When notifications are enabled, db.notifications exposes notify(),
listen(), waitForUpdate(), and prune(); call db.close?.() when a test or
worker is done so watcher handles and sidecar connections are released.
Both packages are optional peers. sqlite-vector uses a custom license declared
as SEE LICENSE IN LICENSE.md; keep it opt-in and review the upstream
license before
shipping it beyond development or test environments.
Adapters
| Adapter | type | Backend | Notes |
|---------|--------|---------|-------|
| SQLite | 'sqlite' | LibSQL (@libsql/client) by default; native node:sqlite when capabilities are enabled | Supports :memory:, file, and remote Turso URLs by default.
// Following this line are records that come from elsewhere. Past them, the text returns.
RPL37A is in a complex with ACTA2 (CORUM) [PMID 12777385]; ACTG2 (CORUM) [PMID 12777385]; BRIX1 (CORUM) [PMID 12777385]; DDX21 (CORUM) [PMID 12777385]; DHX9 (CORUM) [PMID 12777385]; DICER1 (CORUM) [PMID 17507929]; EBNA1BP2 (CORUM) [PMID 12777385]; EEF1A1 (CORUM) [PMID 12777385]; EEF2 (CORUM) [PMID 12777385]; EIF6 (CORUM) [PMID 17507929]; FAU (CORUM) [PMID 14681386]; FBL (CORUM) [PMID 12777385]; GNL3 (CORUM) [PMID 12777385]; H1-10 (CORUM) [PMID 12777385]; H1-3 (CORUM) [PMID 12777385]; H2BC14 (CORUM) [PMID 12777385]; HNRNPA1 (CORUM) [PMID 12777385]; HNRNPM (CORUM) [PMID 12777385]; HNRNPU (CORUM) [PMID 12777385]; IGF2BP1 (CORUM) [PMID 12777385]; ILF2 (CORUM) [PMID 12777385]; ILF3 (CORUM) [PMID 12777385]; LUC7L2 (CORUM) [PMID 12777385]; LYAR (CORUM) [PMID 12777385]; MOV10 (CORUM) [PMID 17507929].
RPL37A is in a complex with MYBBP1A (CORUM) [PMID 12777385]; NAP1L1 (CORUM) [PMID 12777385]; NCL (CORUM) [PMID 12777385]; NOLC1 (CORUM) [PMID 12777385]; NOP56 (CORUM) [PMID 12777385]; NOP58 (CORUM) [PMID 12777385]; NPM1 (CORUM) [PMID 12777385]; PWP1 (CORUM) [PMID 12777385]; RBM28 (CORUM) [PMID 12777385]; RNA28S5 (IntAct) [PMID 14681455, 25901680, 26684695, 30075139, 34081545, 36517592]; RNA5-8S5 (IntAct) [PMID 14681455, 25901680, 26684695, 30075139, 34081545, 36517592]; RNA5S17 (IntAct) [PMID 14681455, 25901680, 26684695, 30075139, 34081545, 36517592]; RPL10 (IntAct/CORUM) [PMID 12777385, 14681386, 14681455, 25901680, 26684695, 30075139 and 2 more]; RPL10A (IntAct/CORUM) [PMID 12777385, 14681386, 14681455, 17507929, 25901680, 26684695 and 3 more]; RPL10L (IntAct) [PMID 14681455, 25901680, 30075139]; RPL11 (IntAct/CORUM) [PMID 12777385, 14681386, 14681455, 17507929, 25901680, 26684695 and 3 more]; RPL12 (IntAct/CORUM) [PMID 12777385, 14681386, 14681455, 17507929, 25901680, 26684695 and 3 more]; RPL13 (IntAct/CORUM) [PMID 12777385, 14681386, 14681455, 17507929, 25901680, 26684695 and 3 more]; RPL13A (IntAct/CORUM) [PMID 12777385, 14681386, 14681455, 25901680, 26684695, 30075139 and 2 more]; RPL14 (IntAct/CORUM) [PMID 12777385, 14681386, 14681455, 17507929, 25901680, 26684695 and 3 more]; RPL15 (IntAct/CORUM) [PMID 12777385, 14681386, 14681455, 17507929, 25901680, 26684695 and 3 more]; RPL17 (IntAct/CORUM) [PMID 12777385, 14681386, 14681455, 25901680, 26684695, 30075139 and 2 more]; RPL18 (IntAct/CORUM) [PMID 12777385, 14681386, 14681455, 25901680, 26684695, 30075139 and 2 more]; RPL18A (IntAct/CORUM) [PMID 12777385, 14681386, 14681455, 17507929, 25901680, 26684695 and 3 more]; RPL19 (IntAct/CORUM) [PMID 12777385, 14681386, 14681455, 17507929, 25901680, 26684695 and 3 more].
microRNA set: LINC00649
Species: Homo sapiens
Database: miEAA, NPInter mature

microRNAs (2):
- hsa-miR-379-3p
- hsa-miR-433-3p
Organism: Homo sapiens
Source: miEAA, GO Annotations indirect mature

microRNAs (17):
- hsa-miR-200c-3p
- hsa-miR-218-5p
- hsa-miR-200b-3p
- hsa-miR-98-5p
- hsa-miR-497-5p
- hsa-miR-451a
- hsa-miR-503-5p
- hsa-miR-151a-3p
- hsa-miR-223-3p
- hsa-miR-335-5p
- hsa-miR-195-5p
- hsa-miR-23a-3p
- hsa-miR-23b-3p
- hsa-miR-15a-5p
- hsa-miR-148a-3p
- hsa-miR-199a-5p
- hsa-miR-16-5p

microRNA set: IkappaB kinase activity (GO:0008384)
# TSC22D1 human tf ARCHS4 coexpression

Organism: Homo sapiens
Source: Enrichr library ARCHS4 TFs Coexp
Set type: genes whose expression correlates most with the named gene across public RNA-seq samples
Resource: http://amp.pharm.mssm.edu/archs4

Genes (299):
AASDHPPT, ABI2, ACTL6B, ACTR10, ADGRB3, ANKRD46, APBA1, APBB1, APLP1, ARHGDIG, ARMCX3, ARNT2, ASTN1, ATAT1, ATL1, ATP1A2, ATP1A3, ATP6V0A1, ATP6V0E2, ATP6V1G2, ATP6V1H, ATXN10, B4GAT1, BAALC, BEX1,
BEX2, BEX4, BLCAP, BMERB1, BNIP3, BSCL2, BTF3L4, C14orf132, C18orf32, C8orf33, CADM2, CALM1, CALM2, CAPZA2, CCP110, CD200, CELF3, CEND1, CEP170P1, CHN1, CHRM1, CLCN4, CLIP3, CLK3P2, CNN3,
CNRIP1, CNTN1, CRMP1, CSDC2, CTD-2547E10.6, CTNNA2, CYB5D2, DIRAS2, DLGAP1, DNAJC6, DNM1, DNM3, DPYSL5, DTNA, DYNC1I1, DYTN, EID1, EIF1B, ENO2, ESAM, ETFRF1, FAIM2, FDPSP4, FEZ1, FNBP1L,
FRMD3, FXYD6, GABARAPL2, GABBR1, GABRA2, GABRB1, GABRG2, GAD1, GDAP1, GET1, GLRB, GNAI1, GNAO1, GNG2, GPM6B, GRIA1, GRIA2, GRIA4, GSTA4, GUCY1A1, GUCY1B1, H3-3B, HECTD2, HLA-DOA, HLF,
HNRNPH2, HPCAL4, HSDL1, IDS, INA, IQSEC3, ITFG1, KBTBD6, KCNC2, KCNQ2, KIF1A, KIF1B, KIF3C, KIF5A, KIFAP3, KLC1, KLHDC2, LY6H, MAGED1, MAGED2, MAGED4B, MAGEH1, MAP1A, MAP1LC3A, MAP2,
MAP3K7CL, MAPK10, MAPRE2, MAPRE3, MAPT, MARCHF6, MCF2L, MCFD2P1, MEIS1, MLH3, MLLT11, MOAP1, MPIG6B, MTRNR2L12, NAP1L3, NAP1L5, NAPB, NCAM1, NCDN, NDFIP1, NDRG2, NDRG4, NDUFA5, NECAP1, NGRN,
NKIRAS1, NLGN3, NRCAM, NREP, NRXN3, NT5C3A, NXPH1, OLFM1, OR51B4, OXR1, PAIP2, PCDHB10, PCDHB15, PCDHB2, PCMT1, PCSK1N, PDE1A, PDE2A, PFN2, PGRMC1, PHYHIP, PHYHIPL, PJA1, PJA2, PKIA,
PLPPR4, PNMA1, PNMA2, PNMA8A, PODXL2, POLR3F, PPP2CA, PPP2R1A, PPP2R2B, PREPL, PRKACB, PRKAR1B, PRKCZ, PRNP, PRRT2, PSD, PSPHP1, PTP4A1, PTPN5, QDPR, RAB1A, RAB2A, RAB3A, RAB6A, RAB6B,
RBFOX2, RCAN2, REEP1, RHBDD2, RIMKLB, RO60, RP11-1180F24.1, RP11-17M15.2, RP11-208G20.2, RP11-420K14.2, RP11-51L5.7, RRAGB, RTL8A, RTL8C, RTN1, RTN3, RUSC2, SARAF, SCD5, SCGB1C2, SCHIP1, SCN2A, SCN3B, SCOC, SEPTIN3,
SEPTIN5, SERINC1, SH3GL2, SKP1, SLC12A5, SLC16A14, SLC22A17, SLC27A6, SLC6A1, SMARCE1, SNAP25, SNAP91, SNCB, SNHG28, SP9, SPARCL1, SPTBN4, SRP9, SSBP2, ST7, STMN1, STMN4, STMP1, STX1A, STXBP1,
SULT4A1, SV2A, SVOP, SYBU, SYN2, SYNGR1, SYNPR, SYP, SYT1, SYT11, TCAF1P1, TCEAL7, TERF2IP, TMEM130, TMEM35A, TMEM59L, TMOD2, TNFSF4, TPGS2, TPM3P1, TPPP, TRIM2, TRIM9, TRIQK, TRO,
TSPAN3, TSPAN7, TSPYL4, TUBA1A, TUBB2A, TUBB2B, TUBB2BP1, TUBB4A, TVP23C-CDRT4, UBQLN2, USP11, VAMP2, VMA22, VSNL1, VSTM2A, VXN, WASF1, WSB1, YWHAQ, ZNF112, ZNF25, ZNF260, ZNF287, ZNF365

Native capabilities are local-only |
| PostgreSQL | 'postgres' | pg Pool | Connection pooling, pgvector support |
| DuckDB | 'duckdb' | @duckdb/node-api | JSON file auto-registration, write-back strategies |
| JSON | 'json' | DuckDB in-memory | Queries JSON files as tables, connection caching |
API Overview
Factory: getDatabase(options) — creates or returns a cached database connection.
Interface (DatabaseInterface): many, single, pluck, execute, query, insert, get, list, update, upsert, getOrInsert, delete, count, table, tableExists, syncSchema, transaction, beginTransaction, vector, notifications, close.
Utilities: buildWhere, syncSchema, tableExists, escapeSqlValue, validateColumnName, formatDbError, convertUniqueIndexesToInlineConstraints.
Schema: DatabaseSchemaManager for JSON manifest-based schema initialization with dependency resolution.